Ted Kooser, Local Wonders: Seasons in the Bohemian Alps
“The sky is like old blue denim just before dawn, with one round hole worn through, exposing the cold bony knee of the moon. I have been hearing the trilling of tree frogs. That a frog - even one with the chirp of a bird - would live in a tree (not even in but on), clinging with little suction cups to keep from falling, is the height of craziness, but forty feet in the air, light as leaves, their tiny hearts are slow and steady under kite paper skin, and their black eyes shine with moonlight. Let us praise all who ascend to such high places on the sheer face of the world.”
Ted Kooser, Local Wonders: Seasons in the Bohemian Alps
“Like that one great aunt in every family who takes it upon herself to remember the birthdays of every member, this old lilac has set about to chronicle the history of this farmstead.”
Ted Kooser, Local Wonders: Seasons in the Bohemian Alps
“And the heavy perfume of the wild plum in blossom, drifting through an open window to braid itself softly about us, all wildness itself — how it carries us back even further, to a time before history, to a place through which we grope our way, longing for something we cannot quite define, waving a peeled and painted wand with a packet of tobacco tied to its end.
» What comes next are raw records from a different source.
MNXR119517: 4-guanidinobutyraldehyde dehydrogenase

Reaction: 4-guanidinobutanoate (MNXM1312) + a reduced two electron carrier (MNXM36) = 4-guanidinobutanal (MNXM1895) + Acceptor (MNXM8975) + H2O (WATER)
Not balanced or not checked.
EC numbers: 1.2.1

The same reaction in each source database:
- MetaCyc RXN-15646 (4-guanidinobutyraldehyde dehydrogenase): 4-guanidinobutyraldehyde + an oxidized electron carrier + H2O => 4-guanidinobutanoate + a reduced two electron carrier + H+
- ModelSEED rxn47250 (4-guanidinobutyraldehyde dehydrogenase): H2O + 4-Guanidinobutanal + Acceptor = H+ + 4-Guanidinobutanoate + Donor-H2
Organism: Homo sapiens
Cofactors: FAD
EC: 1.18.1.6

Function:
Serves as the first electron transfer protein in all the mitochondrial P450 systems. Including cholesterol side chain cleavage in all steroidogenic tissues, steroid 11-beta hydroxylation in the adrenal cortex, 25-OH-vitamin D3-24 hydroxylation in the kidney, and sterol C-27 hydroxylation in the liver.

Enzyme or complex: NADPH:adrenodoxin oxidoreductase, mitochondrial FDXR (NADPH:adrenodoxin oxidoreductase, mitochondrial, FDXR, UniProt P22570)
21. R06394 (rxn04260): (3R)-6-Hydroxy-3-isopropenyl-heptanoate => 2 H+ + (3R)-3-Isopropenyl-6-oxoheptanoate. dG'0 -7.1 +/- 0.5 kcal/mol (eQuilibrator)
22. (3R)-3-isopropenyl-6-oxoheptanoate:CoA ligase (ADP-forming) (rxn04262): ATP + CoA + (3R)-3-Isopropenyl-6-oxoheptanoate <=> ADP + Phosphate + (3R)-3-Isopropenyl-6-oxoheptanoyl-CoA. EC 6.2.1.-; dG'0 0.7 +/- 0.4 kcal/mol (eQuilibrator)
23. (3R)-3-isopropenyl-6-oxoheptanoate:CoA ligase (AMP-forming) (rxn04373): ATP + CoA + (3R)-3-Isopropenyl-6-oxoheptanoate <=> PPi + AMP + (3R)-3-Isopropenyl-6-oxoheptanoyl-CoA. EC 6.2.1.-; dG'0 -2.8 +/- 0.4 kcal/mol (eQuilibrator)
24. menth-8-en-2-ol:NAD+ oxidoreductase (rxn04243): (1R,2R,4S)-Iso-dihydrocarveol => 2 H+ + (1R,4S)-Iso-dihydrocarvone. EC 1.1.1.296; dG'0 -11.3 +/- 0.6 kcal/mol (eQuilibrator)
25. carvone reductase (rxn04239): (1R,4S)-Iso-dihydrocarvone => 2 H+ + Carvol. EC 1.3.99.25; dG'0 -14.8 +/- 0.7 kcal/mol (eQuilibrator)
26. menth-8-en-2-ol:NAD+ oxidoreductase (rxn04244): (1R,2S,4R)-Neo-dihydrocarveol => 2 H+ + (1R,4R)-Dihydrocarvone. EC 1.1.1.296; dG'0 -11.3 +/- 0.6 kcal/mol (eQuilibrator)
27. monocyclic monoterpene ketone monooxygenase (rxn39702): NADPH + O2 + H+ + (1R,4R)-Dihydrocarvone => H2O + NADP + (4R,7R)-4-Isopropenyl-7-methyl-2-oxo-oxepanone. EC 1.14.13.105
28. monoterpene epsilon-lactone hydrolase (rxn39706): H2O + (4R,7R)-4-Isopropenyl-7-methyl-2-oxo-oxepanone => H+ + (3R)-6-Hydroxy-3-isopropenyl-heptanoate
29. menth-8-en-2-ol:NAD+ oxidoreductase (rxn04245): (1R,2S,4S)- Neoiso-dihydrocarveol => 2 H+ + (1R,4S)-Iso-dihydrocarvone. EC 1.1.1.296; dG'0 -11.3 +/- 0.6 kcal/mol (eQuilibrator)
30. R06381 (rxn04247): (1R,4S)-Iso-dihydrocarvone <=> (1S,4S)-Dihydrocarvone. dG'0 0.0 +/- 0.0 kcal/mol (eQuilibrator)
31. NADPH:oxygen oxidoreductase (rxn04255): (1S,4S)-Dihydrocarvone => (3S,6S)-6-Isopropenyl-3-methyl-2-oxo-oxepanone. EC 1.14.13.105
32. monoterpene epsilon-lactone hydrolase (rxn04259): (3S,6S)-6-Isopropenyl-3-methyl-2-oxo-oxepanone => (5S)-6-Hydroxy-5-isopropenyl-2-methylhexanoate. EC 3.1.1.83
33. menth-8-en-2-ol:NAD+ oxidoreductase (rxn04248): (1S,2S,4R)-Iso-dihydrocarveol => 2 H+ + (1S,4R)-Iso-dihydrocarvone. EC 1.1.1.296; dG'0 -11.3 +/- 0.6 kcal/mol (eQuilibrator)
34. NADPH:oxygen oxidoreductase (rxn39704): NADPH + O2 + H+ + (1S,4R)-Iso-dihydrocarvone => H2O + NADP + (3S,6R)-6-Isopropenyl-3-methyl-2-oxo-oxepanone
35. isopropenylmethyloxepan-2-one lactonohydrolase (rxn39707): H2O + (3S,6R)-6-Isopropenyl-3-methyl-2-oxo-oxepanone => H+ + (5R)-6-Hydroxy-5-isopropenyl-2-methylhexanoate
36. menth-8-en-2-ol:NAD+ oxidoreductase (rxn04249): (1S,2S,4S)-Dihydrocarveol => 2 H+ + (1S,4S)-Dihydrocarvone. EC 1.1.1.296; dG'0 -11.3 +/- 0.6 kcal/mol (eQuilibrator)
37. NADPH:oxygen oxidoreductase (rxn39705): NADPH + O2 + H+ + (1S,4S)-Dihydrocarvone => H2O + NADP + (3S,6S)-6-Isopropenyl-3-methyl-2-oxo-oxepanone
38. monoterpene epsilon-lactone hydrolase (rxn39708): H2O + (3S,6S)-6-Isopropenyl-3-methyl-2-oxo-oxepanone => H+ + (5S)-6-Hydroxy-5-isopropenyl-2-methylhexanoate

Oh, dear fragrance on the swollen river of spring, sweet wistfulness turning and turning on the speeding black current.”
Ted Kooser, Local Wonders: Seasons in the Bohemian Alps
“The past few weeks, I've been seeing coyote hunters during the day with their jeeps and pickups parked by the road, talking into walkie-talkies, dead-serious looks on their faces. In their camouflage clothes, they look like members of a SWAT team about to break into a methamphetamine lab. They must imagine that there's some danger. Are the coyotes armed and dangerous?”